Mr. Tao
by Chris Morton
“Mr. Tao, Mr. Tao.”
The eyes blinked.
“Mr. Tao. Can you hear me?”
The first doctor clicked his fingers against the side of the man’s head. Haphazard; almost carelessly; then looked across at his colleague. “Looks like we’ve got another one.”
The second doctor muttered while the head, the head of Mr. Tao, began to moan – first low and barely a sound but soon that sound had grown to become nothing short of a desperate roar.

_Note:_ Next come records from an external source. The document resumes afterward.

One subsystem of bin_009 (David-Lee86/min-com-choc), a genome-scale metabolic model of an organism or community that the file does not name: 3 reactions and 1 gene.

- ATP + urea + CO2 + H2O => 2 H+ + ADP + phosphate + urea-1-carboxylate in the cytosol. Urea carboxylase, encoded by bin_009_contig24_51_794_-.
- urea-1-carboxylate + H2O => 2 carbamate + H+ in the cytosol. RXN-20065, no gene assigned.
- carbamate + 2 H+ => CO2 + ammonium in the cytosol. cyanase, no gene assigned.

Subsystem: urea degradation I
A KEGG organism pathway
Organism: Streptomyces sp. ICC4 (Prokaryotes > Bacteria > Actinomycetota > Streptomyces)
Only part of this genome's gene assignments is listed here.

Reaction sequence 1
1. L-Methionine => S-Adenosyl-L-methionine. Orthophosphate + Diphosphate + S-Adenosyl-L-methionine <=> ATP + L-Methionine + H2O (R00177, EC 2.5.1.6). Catalysed by S-adenosylmethionine synthetase: DRB89_06155, DRB89_35060.
2. S-Adenosyl-L-methionine => S-Adenosyl-L-homocysteine. S-Adenosyl-L-methionine + DNA cytosine <=> S-Adenosyl-L-homocysteine + 5-Methylcytosine in DNA (R04858, EC 2.1.1.37). Catalysed by DNA (cytosine-5)-methyltransferase 1: DRB89_12485, DRB89_41360.
3. S-Adenosyl-L-homocysteine => L-Homocysteine. S-Adenosyl-L-homocysteine + H2O <=> Adenosine + L-Homocysteine (R00192, EC 3.13.2.1). Catalysed by adenosylhomocysteinase: DRB89_20035, DRB89_23515, DRB89_24905.
4. L-Serine + L-Homocysteine => L-Cystathionine. L-Serine + L-Homocysteine <=> L-Cystathionine + H2O (R01290, EC 4.2.1.22). Catalysed by cystathionine beta-synthase: DRB89_30800.

Reaction sequence 2
1. L-Serine <=> O-Acetyl-L-serine. L-Serine + Acetyl-CoA <=> O-Acetyl-L-serine + CoA (R00586, EC 2.3.1.30). Catalysed by serine O-acetyltransferase: DRB89_16120.
2. O-Acetyl-L-serine + Hydrogen sulfide => L-Cysteine. O-Acetyl-L-serine + Hydrogen sulfide <=> L-Cysteine + Acetate (R00897, EC 2.5.1.47). Catalysed by cysteine synthase: DRB89_12635, DRB89_16115.

Reaction sequence 3
1. L-Aspartate => 4-Phospho-L-aspartate. ATP + L-Aspartate <=> ADP + 4-Phospho-L-aspartate (R00480, EC 2.7.2.4). Catalysed by aspartate kinase: DRB89_29730.
2. 4-Phospho-L-aspartate => L-Aspartate 4-semialdehyde. L-Aspartate 4-semialdehyde + Orthophosphate + NADP+ <=> 4-Phospho-L-aspartate + NADPH + H+ (R02291, EC 1.2.1.11). Catalysed by aspartate-semialdehyde dehydrogenase: DRB89_13130, DRB89_29725.
3. L-Aspartate 4-semialdehyde <=> L-Homoserine. L-Homoserine + NAD+ <=> L-Aspartate 4-semialdehyde + NADH + H+ (R01773, EC 1.1.1.3). Catalysed by homoserine dehydrogenase: DRB89_01575. Alternatively: L-Homoserine + NADP+ <=> L-Aspartate 4-semialdehyde + NADPH + H+ (R01775, EC 1.1.1.3). Catalysed by homoserine dehydrogenase: DRB89_01575.
4. L-Homoserine <=> O-Succinyl-L-homoserine. Reaction R01777. No gene of this genome is placed on this step.
5. O-Succinyl-L-homoserine => L-Cystathionine. O-Succinyl-L-homoserine + L-Cysteine <=> L-Cystathionine + Succinate (R03260, EC 2.5.1.48). Catalysed by cystathionine gamma-synthase: DRB89_18255.
6. From the product of step 3: L-Homoserine => O-Phospho-L-homoserine. ATP + L-Homoserine <=> ADP + O-Phospho-L-homoserine (R01771, EC 2.7.1.39). Catalysed by homoserine kinase: DRB89_01560.
7. O-Phospho-L-homoserine => L-Cystathionine. Reaction R13363. No gene of this genome is placed on this step.
8. L-Cystathionine => L-Homocysteine. Reaction R01286. No gene of this genome is placed on this step.
9. L-Homocysteine => L-Methionine. Reaction R00946 or R04405. No gene of this genome is placed on this step.

Further reactions
* S-Adenosylmethioninamine => 5'-Methylthioadenosine. S-Adenosylmethioninamine + Putrescine <=> 5'-Methylthioadenosine + Spermidine (R01920, EC 2.5.1.16). Catalysed by spermidine synthase: DRB89_03695.
* 5'-Methylthioadenosine => S-Methyl-5-thio-D-ribose 1-phosphate. 5'-Methylthioadenosine + Orthophosphate <=> Adenine + S-Methyl-5-thio-D-ribose 1-phosphate (R01402, EC 2.4.2.28). Catalysed by 5'-methylthioadenosine phosphorylase: DRB89_23750; purine-nucleoside/S-methyl-5'-thioadenosine phosphorylase / adenosine deaminase: pgeF (DRB89_16410).
* L-Cystathionine <=> L-Cysteine. L-Cystathionine + H2O <=> L-Cysteine + Ammonia + 2-Oxobutanoate (R01001, EC 4.4.1.1). Catalysed by cystathionine gamma-lyase: DRB89_04960.
* L-Methionine => Methanethiol. L-Methionine + H2O <=> Methanethiol + Ammonia + 2-Oxobutanoate (R00654, EC 4.4.1.11). Catalysed by methionine-gamma-lyase: DRB89_11695.
* 5'-Methylthioadenosine => 5'-S-Methyl-5'-thioinosine. 5'-Methylthioadenosine + H2O <=> 5'-S-Methyl-5'-thioinosine + Ammonia (R09660, EC 3.5.4.31). Catalysed by 5-methylthioadenosine/S-adenosylhomocysteine deaminase: DRB89_26850.
* L-Homocysteine => L-Methionine. S-Methyl-L-methionine + L-Homocysteine <=> 2 L-Methionine (R11063, EC 2.1.1.10). Catalysed by homocysteine S-methyltransferase: DRB89_28635.
* S-Inosyl-L-homocysteine => S-Adenosyl-L-homocysteine. S-Adenosyl-L-homocysteine + H2O <=> S-Inosyl-L-homocysteine + Ammonia (R00193, EC 3.5.4.28). Catalysed by 5-methylthioadenosine/S-adenosylhomocysteine deaminase: DRB89_26850.
* O-Acetyl-L-homoserine => L-Homocysteine. O-Acetyl-L-homoserine + Thiosulfate + Thioredoxin + H+ <=> L-Homocysteine + Sulfite + Thioredoxin disulfide + Acetate (R02026). Catalysed by cystathionine gamma-synthase: DRB89_18255.
* O-Acetyl-L-homoserine => L-Cystathionine. O-Acetyl-L-homoserine + L-Cysteine <=> L-Cystathionine + Acetate (R03217, EC 2.5.1.48). Catalysed by cystathionine gamma-synthase: DRB89_18255.
* O-Succinyl-L-homoserine => 2-Oxobutanoate. O-Succinyl-L-homoserine + H2O <=> 2-Oxobutanoate + Succinate + Ammonia (R00999, EC 2.5.1.48). Catalysed by cystathionine gamma-synthase: DRB89_18255.
* 2-Oxobutanoate <=> (S)-2-Aminobutanoate. (S)-2-Aminobutanoate + 2-Oxoglutarate <=> 2-Oxobutanoate + L-Glutamate (R10991, EC 2.6.1.42). Catalysed by branched-chain amino acid aminotransferase: DRB89_05440, DRB89_18460, DRB89_24790.
* (S)-2-Aminobutanoate => gamma-L-Glutamyl-L-2-aminobutyrate. ATP + L-Glutamate + (S)-2-Aminobutanoate <=> ADP + Orthophosphate + gamma-L-Glutamyl-L-2-aminobutyrate (R10993, EC 6.3.2.2). Catalysed by glutamate---cysteine ligase: egtA (DRB89_35590).
* O-Succinyl-L-homoserine => L-Homocysteine. O-Succinyl-L-homoserine + Hydrogen sulfide <=> L-Homocysteine + Succinate (R01288, EC 2.5.1.48). Catalysed by cystathionine gamma-synthase: DRB89_18255.
* L-Cysteine <=> Pyruvate. L-Cysteine + H2O <=> Hydrogen sulfide + Pyruvate + Ammonia (R00782, EC 4.4.1.1). Catalysed by cystathionine gamma-lyase: DRB89_04960.
* 3-Sulfino-L-alanine <=> L-Alanine + Sulfur dioxide (R00863, EC 4.1.1.12). Catalysed by aspartate 4-decarboxylase: DRB89_41800.
* 3-Sulfino-L-alanine => 3-Sulfinylpyruvate. 3-Sulfino-L-alanine + 2-Oxoglutarate <=> 3-Sulfinylpyruvate + L-Glutamate (R02619, EC 2.6.1.1). Catalysed by aspartate aminotransferase: DRB89_21690.
* Mercaptopyruvate => Pyruvate. Mercaptopyruvate + Thioredoxin <=> Hydrogen sulfide + Pyruvate + Thioredoxin disulfide (R03105, EC 2.8.1.2). Catalysed by thiosulfate/3-mercaptopyruvate sulfurtransferase: DRB89_10940, DRB89_37950, DRB89_38255.
* L-Cysteine <=> Mercaptopyruvate. L-Cysteine + 2-Oxoglutarate <=> Mercaptopyruvate + Glutamate (R00896, EC 2.6.1.1). Catalysed by aspartate aminotransferase: DRB89_21690.
* L-Cysteate <=> 3-Sulfopyruvate. L-Cysteate + 2-Oxoglutarate <=> 3-Sulfopyruvate + L-Glutamate (R02433, EC 2.6.1.1). Catalysed by aspartate aminotransferase: DRB89_21690.
* L-Cysteine <=> D-Cysteine (R00903, EC 5.1.1.10). Catalysed by amino-acid racemase: DRB89_04765.
* L-Cystine => Thiocysteine. L-Cystine + H2O <=> Pyruvate + Ammonia + Thiocysteine (R02408, EC 4.4.1.1). Catalysed by cystathionine gamma-lyase: DRB89_04960.
* L-Serine => Dehydroalanine. L-Serine <=> Dehydroalanine + H2O (R00590, EC 4.3.1.17). Catalysed by L-serine dehydratase: DRB89_09185.
* O-Phospho-L-serine <=> 3-Phosphonooxypyruvate. O-Phospho-L-serine + 2-Oxoglutarate <=> 3-Phosphonooxypyruvate + L-Glutamate (R04173, EC 2.6.1.52). Catalysed by phosphoserine aminotransferase: serC (DRB89_19855).
* 3-Phosphonooxypyruvate <=> 3-Phospho-D-glycerate. 3-Phospho-D-glycerate + NAD+ <=> 3-Phosphonooxypyruvate + NADH + H+ (R01513, EC 1.1.1.95). Catalysed by D-3-phosphoglycerate dehydrogenase / 2-oxoglutarate reductase: DRB89_05505.
* O-Phospho-L-serine => L-Cysteine. O-Phospho-L-serine + Hydrogen sulfide <=> L-Cysteine + Orthophosphate (R07274, EC 2.5.1.47). Catalysed by cysteine synthase: DRB89_12635, DRB89_16115.
* O-Phospho-L-serine => S-Sulfo-L-cysteine. O-Phospho-L-serine + Thiosulfate <=> S-Sulfo-L-cysteine + Orthophosphate (R12092, EC 2.8.5.1). Catalysed by S-sulfo-L-cysteine synthase (3-phospho-L-serine-dependent): DRB89_22225, DRB89_24150, DRB89_27900.
* (2R)-3-Sulfolactate <=> 3-Sulfopyruvate. (2R)-3-Sulfolactate + NAD+ <=> 3-Sulfopyruvate + NADH + H+ (R07136, EC 1.1.1.37). Catalysed by malate dehydrogenase: DRB89_09420.

This pathway is Cysteine and methionine metabolism - Streptomyces sp. ICC4.
KEGG pathway stic00270
Class: Metabolism > Amino acid metabolism

Modules complete in this genome
* Cysteine biosynthesis, serine => cysteine (M00021)
* Methionine degradation (M00035)
* Cysteine biosynthesis, homocysteine + serine => cysteine (M00338)
[Leucine biosynthesis, 2-oxoisovalerate => 2-oxoisocaproate (module M00432, complete in this genome)]
1. 3-Methyl-2-oxobutanoic acid + Acetyl-CoA => alpha-Isopropylmalate. alpha-Isopropylmalate + CoA <=> Acetyl-CoA + 3-Methyl-2-oxobutanoic acid + H2O (R01213, EC 2.3.3.13). Catalysed by 2-isopropylmalate synthase: LDL76_16395.
2. alpha-Isopropylmalate => (2R,3S)-3-Isopropylmalate. alpha-Isopropylmalate <=> 2-Isopropylmaleate + H2O (R03968, EC 4.2.1.33). Catalysed by 3-isopropylmalate/(R)-2-methylmalate dehydratase large subunit: leuC (LDL76_16400); 3-isopropylmalate/(R)-2-methylmalate dehydratase small subunit: leuD (LDL76_16405). Then: (2R,3S)-3-Isopropylmalate <=> 2-Isopropylmaleate + H2O (R04001, EC 4.2.1.33). Catalysed by 3-isopropylmalate/(R)-2-methylmalate dehydratase large subunit: leuC; 3-isopropylmalate/(R)-2-methylmalate dehydratase small subunit: leuD.
3. (2R,3S)-3-Isopropylmalate => 4-Methyl-2-oxopentanoate. (2R,3S)-3-Isopropylmalate + NAD+ <=> (2S)-2-Isopropyl-3-oxosuccinate + NADH + H+ (R04426, EC 1.1.1.85). Catalysed by 3-isopropylmalate dehydrogenase: leuB (LDL76_16410). Then: 4-Methyl-2-oxopentanoate + CO2 <=> (2S)-2-Isopropyl-3-oxosuccinate (R01652). Non-enzymatic.

[Ornithine biosynthesis, glutamate => ornithine (module M00028, partly present)]
1. L-Glutamate => N-Acetyl-L-glutamate. Reaction R00259. No gene of this genome is placed on this step.
2. N-Acetyl-L-glutamate => N-Acetyl-L-glutamate 5-phosphate. ATP + N-Acetyl-L-glutamate <=> ADP + N-Acetyl-L-glutamate 5-phosphate (R02649, EC 2.7.2.8). Catalysed by acetylglutamate kinase: argB (LDL76_16425).
3. N-Acetyl-L-glutamate 5-phosphate => N-Acetyl-L-glutamate 5-semialdehyde. N-Acetyl-L-glutamate 5-semialdehyde + Orthophosphate + NADP+ <=> N-Acetyl-L-glutamate 5-phosphate + NADPH + H+ (R03443, EC 1.2.1.38). Catalysed by N-acetyl-gamma-glutamyl-phosphate reductase: argC (LDL76_16445).
4. N-Acetyl-L-glutamate 5-semialdehyde => N-Acetylornithine. N-Acetylornithine + 2-Oxoglutarate <=> N-Acetyl-L-glutamate 5-semialdehyde + L-Glutamate (R02283, EC 2.6.1.11). Catalysed by acetylornithine/N-succinyldiaminopimelate aminotransferase: LDL76_16435, LDL76_17105.
5. N-Acetylornithine => L-Ornithine. N-Acetylornithine + H2O <=> Acetate + L-Ornithine (R00669, EC 3.5.1.16). Catalysed by acetylornithine deacetylase: LDL76_16420.

[Isoleucine biosynthesis, pyruvate => 2-oxobutanoate (module M00535, partly present)]
1. Pyruvate => (R)-2-Methylmalate. Reaction R07399. No gene of this genome is placed on this step.
2. (R)-2-Methylmalate => 2-Methylmaleate. (R)-2-Methylmalate <=> 2-Methylmaleate + H2O (R03896, EC 4.2.1.35). Catalysed by 3-isopropylmalate/(R)-2-methylmalate dehydratase large subunit: leuC; 3-isopropylmalate/(R)-2-methylmalate dehydratase small subunit: leuD.
3. 2-Methylmaleate => D-erythro-3-Methylmalate. 2-Methylmaleate + H2O <=> D-erythro-3-Methylmalate (R03898, EC 4.2.1.35). Catalysed by 3-isopropylmalate/(R)-2-methylmalate dehydratase large subunit: leuC; 3-isopropylmalate/(R)-2-methylmalate dehydratase small subunit: leuD.
4. D-erythro-3-Methylmalate => 2-Oxobutanoate. 2-Oxobutanoate + CO2 + NADH + H+ <=> D-erythro-3-Methylmalate + NAD+ (R00994, EC 1.1.1.85). Catalysed by 3-isopropylmalate dehydrogenase: leuB.

[Further reactions]
* L-Aspartate => 4-Phospho-L-aspartate. ATP + L-Aspartate <=> ADP + 4-Phospho-L-aspartate (R00480, EC 2.7.2.4). Catalysed by aspartate kinase: LDL76_04150, LDL76_13945.
* 4-Phospho-L-aspartate => L-Aspartate 4-semialdehyde. L-Aspartate 4-semialdehyde + Orthophosphate + NADP+ <=> 4-Phospho-L-aspartate + NADPH + H+ (R02291, EC 1.2.1.11). Catalysed by aspartate-semialdehyde dehydrogenase: LDL76_04965.
* Links 2-Oxoglutarate + L-Phenylalanine and L-Glutamate + Phenylpyruvate. L-Phenylalanine + 2-Oxoglutarate <=> Phenylpyruvate + L-Glutamate (R00694, EC 2.6.1.1). Catalysed by aspartate aminotransferase: LDL76_09105, LDL76_10485.
* Links 2-Oxoglutarate + L-Tyrosine and L-Glutamate + 3-(4-Hydroxyphenyl)pyruvate. L-Tyrosine + 2-Oxoglutarate <=> 3-(4-Hydroxyphenyl)pyruvate + L-Glutamate (R00734, EC 2.6.1.1). Catalysed by aspartate aminotransferase: LDL76_09105, LDL76_10485.
* 2-Oxoglutarate => Succinyl-CoA. 2-Oxoglutarate + CoA + NAD+ <=> Succinyl-CoA + CO2 + NADH + H+ (R08549, EC 1.2.1.105). Catalysed by 2-oxoglutarate dehydrogenase E1 component: LDL76_06575; dihydrolipoyl dehydrogenase: lpdA (LDL76_04500), lpdA (LDL76_07675), lpdA (LDL76_11535), lpdA (LDL76_11870); 2-oxoglutarate dehydrogenase E2 component (dihydrolipoamide succinyltransferase): odhB (LDL76_06580), LDL76_10980.
* 2-Oxoadipate => Glutaryl-CoA. 2-Oxoadipate + CoA + NAD+ <=> Glutaryl-CoA + CO2 + NADH + H+ (R01933, EC 1.2.1.-). Catalysed by dihydrolipoyl dehydrogenase: lpdA; 2-oxoglutarate dehydrogenase E2 component (dihydrolipoamide succinyltransferase): odhB, LDL76_10980.
* Pyruvate => Acetyl-CoA. Pyruvate + CoA + NAD+ <=> Acetyl-CoA + CO2 + NADH + H+ (R00209, EC 1.2.1.104). Catalysed by pyruvate dehydrogenase E1 component subunit alpha: pdhA (LDL76_02790); pyruvate dehydrogenase E1 component subunit beta: LDL76_08180; pyruvate dehydrogenase E1 component: aceE (LDL76_04510); dihydrolipoyl dehydrogenase: lpdA; pyruvate dehydrogenase E2 component (dihydrolipoyllysine-residue acetyltransferase): LDL76_02785, LDL76_04505.
* 3-Methyl-2-oxobutanoic acid => 2-Methylpropanoyl-CoA. 3-Methyl-2-oxobutanoic acid + CoA + NAD+ <=> 2-Methylpropanoyl-CoA + CO2 + NADH + H+ (R01210, EC 1.2.1.25). Catalysed by dihydrolipoyl dehydrogenase: lpdA; 2-oxoisovalerate dehydrogenase E1 component: LDL76_14550.
* 2-Oxobutanoate <=> (S)-2-Aminobutanoate. (S)-2-Aminobutanoate + 2-Oxoglutarate <=> 2-Oxobutanoate + L-Glutamate (R10991, EC 2.6.1.42). Catalysed by branched-chain amino acid aminotransferase: LDL76_10120, LDL76_13630.
* (S)-3-Methyl-2-oxopentanoic acid => (S)-2-Methylbutanoyl-CoA. (S)-3-Methyl-2-oxopentanoic acid + CoA + NAD+ <=> (S)-2-Methylbutanoyl-CoA + CO2 + NADH + H+ (R03171, EC 1.2.1.25). Catalysed by dihydrolipoyl dehydrogenase: lpdA; 2-oxoisovalerate dehydrogenase E1 component: LDL76_14550.
* Oxaloacetate <=> L-Aspartate. L-Aspartate + 2-Oxoglutarate <=> Oxaloacetate + L-Glutamate (R00355, EC 2.6.1.1). Catalysed by aspartate aminotransferase: LDL76_09105, LDL76_10485.
* alpha-Isopropylmalate => (2R,3S)-3-Isopropylmalate. (2R,3S)-3-Isopropylmalate <=> alpha-Isopropylmalate (R10170, EC 4.2.1.33). Catalysed by 3-isopropylmalate/(R)-2-methylmalate dehydratase large subunit: leuC; 3-isopropylmalate/(R)-2-methylmalate dehydratase small subunit: leuD.
* (2R,3S)-3-Isopropylmalate => 4-Methyl-2-oxopentanoate. (2R,3S)-3-Isopropylmalate + NAD+ <=> 4-Methyl-2-oxopentanoate + CO2 + NADH + H+ (R10052, EC 1.1.1.85). Catalysed by 3-isopropylmalate dehydrogenase: leuB.
* 4-Methyl-2-oxopentanoate <=> L-Leucine. L-Leucine + 2-Oxoglutarate <=> 4-Methyl-2-oxopentanoate + L-Glutamate (R01090, EC 2.6.1.42). Catalysed by branched-chain amino acid aminotransferase: LDL76_10120, LDL76_13630.
* 4-Methyl-2-oxopentanoate => 3-Methylbutanoyl-CoA. 4-Methyl-2-oxopentanoate + CoA + NAD+ <=> 3-Methylbutanoyl-CoA + CO2 + NADH + H+ (R01651, EC 1.2.1.25). Catalysed by dihydrolipoyl dehydrogenase: lpdA; 2-oxoisovalerate dehydrogenase E1 component: LDL76_14550.
* 2-(2'-Methylthio)ethylmalic acid <=> 3-(2'-Methylthio)ethylmalic acid (R08620, EC 4.2.1.170). Catalysed by 3-isopropylmalate/(R)-2-methylmalate dehydratase large subunit: leuC.
* Links 2-Oxo-5-methylthiopentanoic acid and Homomethionine. 2-Oxo-5-methylthiopentanoic acid + L-Amino acid <=> Homomethionine + 2-Oxo acid (R08622, EC 2.6.1.-). Catalysed by branched-chain amino acid aminotransferase: LDL76_10120, LDL76_13630.
* 2-(3'-Methylthio)propylmalic acid <=> 3-(3'-Methylthio)propylmalic acid (R08624, EC 4.2.1.170). Catalysed by 3-isopropylmalate/(R)-2-methylmalate dehydratase large subunit: leuC.
* Links 2-Oxo-6-methylthiohexanoic acid and Dihomomethionine. 2-Oxo-6-methylthiohexanoic acid + L-Amino acid <=> Dihomomethionine + 2-Oxo acid (R08626, EC 2.6.1.-). Catalysed by branched-chain amino acid aminotransferase: LDL76_10120, LDL76_13630.
* 2-(4'-Methylthio)butylmalic acid <=> 3-(4'-Methylthio)butylmalic acid (R08628, EC 4.2.1.170). Catalysed by 3-isopropylmalate/(R)-2-methylmalate dehydratase large subunit: leuC.
* 2-(5'-Methylthio)pentylmalic acid <=> 3-(5'-Methylthio)pentylmalic acid (R08634, EC 4.2.1.170). Catalysed by 3-isopropylmalate/(R)-2-methylmalate dehydratase large subunit: leuC.
* 2-(6'-Methylthio)hexylmalic acid <=> 3-(6'-Methylthio)hexylmalic acid (R08641, EC 4.2.1.170). Catalysed by 3-isopropylmalate/(R)-2-methylmalate dehydratase large subunit: leuC.
* 2-(7'-Methylthio)heptylmalic acid <=> 3-(7'-Methylthio)heptylmalic acid (R08645, EC 4.2.1.170). Catalysed by 3-isopropylmalate/(R)-2-methylmalate dehydratase large subunit: leuC.

[Modules complete in this genome]
* Valine/isoleucine biosynthesis, pyruvate => valine / 2-oxobutanoate => isoleucine (M00019)
* Citrate cycle, first carbon oxidation, oxaloacetate => 2-oxoglutarate (M00010)
* Citrate cycle, second carbon oxidation, 2-oxoglutarate => oxaloacetate (M00011)
* Leucine biosynthesis, 2-oxoisovalerate => 2-oxoisocaproate (M00432)
* Pyruvate oxidation, pyruvate => acetyl-CoA (M00307)
Quorum sensing - Lacticaseibacillus paracasei subsp. paracasei 8700:2
KEGG pathway lpi02024
Organism: Lacticaseibacillus paracasei subsp. paracasei 8700:2 (Prokaryotes > Bacteria > Bacilli > Lacticaseibacillus)
Class: Cellular Processes > Cellular community - prokaryotes

[Interactions and regulation (reference wiring, genes placed by orthology)]
- LBPG_02299 [agrA] induces expression of LBPG_02299 [agrA].
- Oxygen activates LBPG_02778 [ciaH].
- LBPG_02778 [ciaH] activates LBPG_02777 [ciaR] by phosphorylation.
- LBPG_02299 [agrA] induces expression of LBPG_02296 [blpA] and LBPG_02295 [blpB].
- LBPG_02832 [luxS] is linked to R-THMF (relation type not given).
- LBPG_01160 [lacD]/LBPG_02743 [lacD] inhibits LBPG_01598 [ropB]/LBPG_02612 [ropB].
- LBPG_02645 [nisK] activates LBPG_02644 [nisR] by phosphorylation.
- LBPG_02644 [nisR] induces expression of LBPG_02645 [nisK] and LBPG_02644 [nisR].

[Genes]
- LBPG_02832: S-ribosylhomocysteine lyase [K07173; EC 4.4.1.21]
- LBPG_02432: branched-chain amino acid ABC transporter [K01999]
- LBPG_02433: branched-chain amino acid ABC transporter [K01997]
- LBPG_02434: hypothetical protein [K01998]
- LBPG_02435: hypothetical protein [K01995]
- LBPG_02436: hypothetical protein [K01996]
- LBPG_02299: response regulator [K07707]
- LBPG_02778: sensor protein [K14982; EC 2.7.13.3]
- LBPG_02777: two-component system response regulator [K14983]
- LBPG_00609: oligopeptide ABC transporter [K15580]
- LBPG_01871: ABC transporter [K15580]
- LBPG_01989: oligopeptide ABC transporter [K15580]
- LBPG_02479: oligopeptide ABC transporter substrate-binding protein [K15580]
- LBPG_01736: oligopeptide ABC transporter [K15580]
- LBPG_01400: oligopeptide ABC transporter [K15580]
- LBPG_01870: oligopeptide ABC transporter [K15581]
- LBPG_01988: oligopeptide ABC transporter [K15581]
- LBPG_01869: oligopeptide ABC transporter [K15582]
- LBPG_01987: oligopeptide ABC transporter [K15582]
- LBPG_01867: ABC transporter ATP-binding protein [K15583]
- LBPG_01986: oligopeptide ABC transporter [K15583]
- LBPG_01866: oligopeptide ABC transporter ATP-binding protein OppF [K10823]
- LBPG_01985: ABC transporter [K10823]
- LBPG_02296: bacteriocin ABC transporter [K20344]
- LBPG_02295: SppE protein [K20345]
- LBPG_01743: xre family transcriptional regulator [K20373]
- LBPG_00883: ABC oligopeptide transporter [K02035]
- LBPG_00885: ABC-type dipeptide/oligopeptide/nickel transport system [K02033]
- LBPG_00884: ABC transporter [K02034]
- LBPG_00887: hypothetical protein [K02031]
- LBPG_00886: hypothetical protein [K02032]
- LBPG_01598: HTH-type transcriptional regulator rgg [K20375]
- LBPG_02612: xre family transcriptional regulator [K20375]
- LBPG_01160: tagatose 1,6-diphosphate aldolase 2 [K01635; EC 4.1.2.40]
- LBPG_02743: tagatose 1,6-diphosphate aldolase 2 [K01635; EC 4.1.2.40]
- LBPG_00955: membrane protein chaperone OxaA [K03217]
- LBPG_01533: membrane protein chaperone OxaA [K03217]
- LBPG_02210: preprotein translocase subunit SecE [K03073]
- LBPG_00145: preprotein translocase subunit SecG [K03075]
- LBPG_02393: preprotein translocase subunit SecY [K03076]
- LBPG_01253: preprotein translocase subunit YajC [K03210]
- LBPG_02838: preprotein translocase subunit YajC [K03210]
- LBPG_00100: preprotein translocase subunit SecA [K03070; EC 7.4.2.8]
- LBPG_00880: signal recognition particle-docking protein FtsY [K03110]
- LBPG_00877: signal recognition particle protein Ffh [K03106; EC 3.6.5.4]
- LBPG_02645: sensor protein [K20487; EC 2.7.13.3]
- LBPG_02644: DNA-binding response regulator [K20488]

The first doctor’s face came forward, against the eyes: he had some sort of instrument. A light that he shone deep into what was left of the subject.
“He has cognition.”
“Don’t they all.”
This reply came from slightly further away. A third doctor, there were three of them – but then there was panic and much of it growing.
“Can’t we shut it up?”
“It bother you?” said one doctor to another.
Yes, there were three of them. Three doctors. The room was white. Blue. White. And the instrument was a strong, shining silver. Their clothes were white, so he assumed they were doctors. One of them looked away, at a right-angle to the other two who were each staring at him and he tried, tried his best to understand.
“Dump it, then?”
“That’s the fifteenth already.”
“Not even lunchtime.”
Laughter. Shuddering, reverberating laughter.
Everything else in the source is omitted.